- 106010591: tubulin alpha-1D chain-like [K07374]
- Tubb3 (101696466): tubulin beta 3 class III [K07375]
- 101699451: tubulin beta chain-like [K07375]
- Tubb (101701708): tubulin beta class I [K07375]
- Tubb4b (101712490): tubulin beta 4B class IVb [K07375]
- Tubb6 (101720443): tubulin beta 6 class V [K07375]
- Tubb1 (101720612): tubulin beta 1 class VI [K07375]
- Tubb4a (101724524): tubulin beta 4A class IVa [K07375]
- Tubb2a (101726751): tubulin beta 2A class IIa [K07375]
- Tubb2a (147826157): tubulin beta [K07375]
- Prph (101714819): peripherin [K07607]
- Rab1a (101712610): RAB1A, member RAS oncogene family [K07874]
- Rab5a (101710661): RAB5A, member RAS oncogene family [K07887]
- Rab8a (101709178): RAB8A, member RAS oncogene family [K07901]
- Rab39b (101718145): RAB39B, member RAS oncogene family [K07925]
- Ulk2 (101712848): unc-51 like autophagy activating kinase 2 [K08269; EC 2.7.11.1]
- Atg13 (101722321): autophagy related 13 [K08331]
- Pik3r4 (101707122): phosphoinositide-3-kinase regulatory subunit 4 [K08333; EC 2.7.11.1]
- Becn1 (101712212): beclin 1 [K08334]
- 101713661: beclin-2-like [K08334]
- 101697060: cytochrome c [K08738]
- 101698192: cytochrome c [K08738]
- 101700356: cytochrome c [K08738]
- 101704529: cytochrome c [K08738]
- 101704956: cytochrome c [K08738]
- 101706454: cytochrome c [K08738]
- 101711005: cytochrome c [K08738]
- 101713105: cytochrome c [K08738]
- Cycs (101718508): cytochrome c [K08738]
- 101721536: cytochrome c [K08738]
- 101723798: cytochrome c [K08738]
- 101724567: cytochrome c [K08738]
- Ern1 (101714734): endoplasmic reticulum to nucleus signaling 1 [K08852; EC 2.7.11.1, 3.1.26.-]
- Eif2ak3 (101713561): eukaryotic translation initiation factor 2 alpha kinase 3 [K08860; EC 2.7.11.1]
- LOC101714834 (101714834): uncharacterized LOC101714834 [K09027]
- Xbp1 (101723083): X-box binding protein 1 [K09027]
- Atf6 (101706597): activating transcription factor 6 [K09054]
- Tpr (101706333): translocated promoter region, nuclear basket protein [K09291]
- Hspa5 (101713339): heat shock protein family A (Hsp70) member 5 [K09490; EC 5.6.1.10]
- Kif5a (101711370): kinesin family member 5A [K10396; EC 5.6.1.3]
- Kif5c (101711539): kinesin family member 5C [K10396; EC 5.6.1.3]
- Kif5b (101718070): kinesin family member 5B [K10396; EC 5.6.1.3]
- Klc3 (101698001): kinesin light chain 3 [K10407]
- Klc2 (101700298): kinesin light chain 2 [K10407]
- Klc1 (101710626): kinesin light chain 1 [K10407]
- Klc4 (101720397): kinesin light chain 4 [K10407]
- Dnah5 (101697713): dynein axonemal heavy chain 5 [K10408]
- Dnah3 (101698028): dynein axonemal heavy chain 3 [K10408]
- Dnah10 (101699306): dynein axonemal heavy chain 10 [K10408]
- Dnah8 (101699441): dynein axonemal heavy chain 8 [K10408]
- Dnah11 (101701195): dynein axonemal heavy chain 11 [K10408]
- Dnah2 (101703301): dynein axonemal heavy chain 2 [K10408]
- Dnah17 (101704510): dynein axonemal heavy chain 17 [K10408]
- Dnah9 (101705214): dynein axonemal heavy chain 9 [K10408]
- Dnah12 (101705993): dynein axonemal heavy chain 12 [K10408]
- Dnah6 (101711385): dynein axonemal heavy chain 6 [K10408]
- Dnah7 (101714163): dynein axonemal heavy chain 7 [K10408]
- Dnah1 (101722978): dynein axonemal heavy chain 1 [K10408]
- Dnai1 (101703186): dynein axonemal intermediate chain 1 [K10409]
- Dnali1 (101698493): dynein axonemal light intermediate chain 1 [K10410]
- Dnal1 (101711582): dynein axonemal light chain 1 [K10411]
- Dnal4 (101701945): dynein axonemal light chain 4 [K10412]
- Dctn2 (101713049): dynactin subunit 2 [K10424]
- Dctn3 (101706314): dynactin subunit 3 [K10425]
- Dctn4 (101697514): dynactin subunit 4 [K10426]
- Dctn5 (101720702): dynactin subunit 5 [K10427]
- Dctn6 (101721818): dynactin subunit 6 [K10428]
- Map1lc3b (101709236): microtubule associated protein 1 light chain 3 beta [K10435]
- Map1lc3a (101710069): microtubule associated protein 1 light chain 3 alpha [K10435]
- Setx (101712154): senataxin [K10706; EC 5.6.2.5, 5.6.2.3]
- Vapb (101711978): VAMP associated protein B and C [K10707]
- Dnai2 (101721426): dynein axonemal intermediate chain 2 [K11143]
- Ndufb11 (101715592): NADH:ubiquinone oxidoreductase subunit B11 [K11351]
- Ndufa12 (101710903): NADH:ubiquinone oxidoreductase subunit A12 [K11352]
- Ndufa13 (101721624): NADH:ubiquinone oxidoreductase subunit A13 [K11353]
- Hdac6 (101708442): histone deacetylase 6 [K11407; EC 3.5.1.98]
- Tomm40l (101699629): translocase of outer mitochondrial membrane 40 like [K11518]
- Tomm40 (101716859): translocase of outer mitochondrial membrane 40 [K11518]
- Derl1 (101722706): derlin 1 [K11519]
- Ranbp2 (101698338): RAN binding protein 2 [K12172; EC 2.3.2.-]
- Chmp2b (101717020): charged multivesicular body protein 2B [K12192]
- Tank (101698139): TRAF family member-associated NF-kappa-B activator [K12650]
- Hnrnpa3 (101697298): heterogeneous nuclear ribonucleoprotein A3 [K12741]
- 101703162: heterogeneous nuclear ribonucleoprotein A1-like [K12741]
- Hnrnpa1 (101711324): heterogeneous nuclear ribonucleoprotein A1 [K12741]
- 101726433: heterogeneous nuclear ribonucleoprotein A1-like [K12741]
- 106007802: heterogeneous nuclear ribonucleoprotein A1-like [K12741]
- Alyref (101714006): Aly/REF export factor [K12881]
- Ncbp1 (101698074): nuclear cap binding protein subunit 1 [K12882]
- Srsf3 (101711396): serine and arginine rich splicing factor 3 [K12892]
- Srsf7 (101704042): serine and arginine rich splicing factor 7 [K12896]
- Fus (101716667): FUS RNA binding protein [K13098]
- Hnrnpa2b1 (101715990): heterogeneous nuclear ribonucleoprotein A2/B1 [K13158]
- Matr3 (101717725): matrin 3 [K13213]
- Nos1 (101711993): nitric oxide synthase 1 [K13240; EC 1.14.13.39]
- Nos2 (101699617): nitric oxide synthase 2 [K13241; EC 1.14.13.39]
- Vcp (101712176): valosin containing protein [K13525]
- Sec13 (101709886): SEC13 homolog, nuclear pore and COPII coat complex component [K14004]
- Nxf1 (101699957): nuclear RNA export factor 1 [K14284]
- Nxf2b (101708221): nuclear RNA export factor 2 [K14284]
- Nxt1 (101701680): nuclear transport factor 2 like export factor 1 [K14285]
- Nxt2 (101718176): nuclear transport factor 2 like export factor 2 [K14285]
- 101723716: NTF2-related export protein 2-like [K14285]
- Nup50 (101702165): nucleoporin 50 [K14295]
- Nup153 (101706615): nucleoporin 153 [K14296]
- Nup98 (101704068): nucleoporin 98 [K14297]
- Rae1 (101707168): ribonucleic acid export 1 [K14298]
- Seh1l (101726416): SEH1 like nucleoporin [K14299]
- Nup133 (101721025): nucleoporin 133 [K14300]
- Nup107 (101699022): nucleoporin 107 [K14301]
- Nup37 (101708985): nucleoporin 37 [K14302]
- Nup160 (101726409): nucleoporin 160 [K14303]
- Nup85 (101712108): nucleoporin 85 [K14304]
- Nup43 (101724478): nucleoporin 43 [K14305]
- Nup62 (101708524): nucleoporin 62 [K14306]
- Nup62cl (101726712): nucleoporin 62 C-terminal like [K14306]
- Nup58 (101722584): nucleoporin 58 [K14307]
- Nup54 (101716369): nucleoporin 54 [K14308]
- Nup93 (101707074): nucleoporin 93 [K14309]
- Nup205 (101705038): nucleoporin 205 [K14310]
- Nup188 (101711408): nucleoporin 188 [K14311]
- Nup155 (101701623): nucleoporin 155 [K14312]
- Nup35 (101715801): nucleoporin 35 [K14313]
- Nup210 (101696567): nucleoporin 210 [K14314]
- Nup210l (101706032): nucleoporin 210 like [K14314]
- Ndc1 (101707743): NDC1 transmembrane nucleoporin [K14315]
- Pom121c (101709796): nuclear envelope pore membrane protein POM 121C [K14316]
- Nup214 (101722062): nucleoporin 214 [K14317]
- Nup88 (101726684): nucleoporin 88 [K14318]
- Sqstm1 (101724587): sequestosome 1 [K14381]
- Actr1b (101715545): ARP1 actin-related protein 1 homolog B, centractin beta [K16575]
- Actr1a (101723337): ARP1 actin-related protein 1 homolog A, centractin alpha [K16575]
- Actr10 (101703848): actin-related protein 10 homolog [K16576]
- Anxa7 (101707202): annexin A7 [K17095]
- Anxa11 (101709830): annexin A11 [K17095]
- Rb1cc1 (101696553): RB1 inducible coiled-coil 1 [K17589]
- 101721047: RB1-inducible coiled-coil protein 1-like [K17589]
- Atg14 (101723970): autophagy related 14 [K17889]
- Atg2a (101706866): autophagy related 2A [K17906]
- Atg2b (101716535): autophagy related 2B [K17906]
- Wipi1 (101722436): WD repeat domain, phosphoinositide interacting 1 [K17908]
- Wipi2 (101722837): WD repeat domain, phosphoinositide interacting 2 [K17908]
- Ambra1 (101725050): autophagy and beclin 1 regulator 1 [K17985]
- Gle1 (101722063): GLE1, RNA export mediator [K18723]
- Spg11 (101701583): spastic paraplegia 11 (autosomal recessive) [K19026]
- Atg101 (101707182): autophagy related 101 [K19730]
- Optn (101725616): optineurin [K19946]
- Sigmar1 (101707150): sigma non-opioid intracellular receptor [K20719]
- Mcu (101700272): mitochondrial calcium uniporter [K20858]
- Nrbf2 (101712097): nuclear receptor binding factor 2 [K21246]
- Ulk1 (101714353): unc-51 like autophagy activating kinase 1 [K21357; EC 2.7.11.1]
- Chchd10 (101700511): coiled-coil-helix-coiled-coil-helix domain containing 10 [K22759]
- Fig4 (101713458): FIG4 phosphoinositide 5-phosphatase [K22913; EC 3.1.3.-]
- Tardbp (101697585): TAR DNA binding protein [K23600]
- C9orf72 (101711729): chromosome unknown open reading frame, human C9orf72 [K23609]
- Wdr41 (101714394): WD repeat domain 41 [K23610]
- Smcr8 (101696614): Smith-Magenis syndrome chromosome region, candidate 8 [K23611]
- Atxn2l (101717578): ataxin 2 like [K23625]
- Atxn2 (101726106): ataxin 2 [K23625]

Name of this pathway: Amyotrophic lateral sclerosis - Heterocephalus glaber (naked mole-rat)
KEGG pathway hgl05014
Class: Human Diseases > Neurodegenerative disease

● **Task instructions**: Your task is to quote, without any alteration, the lines running from the top of the records to the line that holds "- Prph (101714819): peripherin [K07607]", both included.

● **Result of this exercise**:
- 106010591: tubulin alpha-1D chain-like [K07374]
- Tubb3 (101696466): tubulin beta 3 class III [K07375]
- 101699451: tubulin beta chain-like [K07375]
- Tubb (101701708): tubulin beta class I [K07375]
- Tubb4b (101712490): tubulin beta 4B class IVb [K07375]
- Tubb6 (101720443): tubulin beta 6 class V [K07375]
- Tubb1 (101720612): tubulin beta 1 class VI [K07375]
- Tubb4a (101724524): tubulin beta 4A class IVa [K07375]
- Tubb2a (101726751): tubulin beta 2A class IIa [K07375]
- Tubb2a (147826157): tubulin beta [K07375]
- Prph (101714819): peripherin [K07607]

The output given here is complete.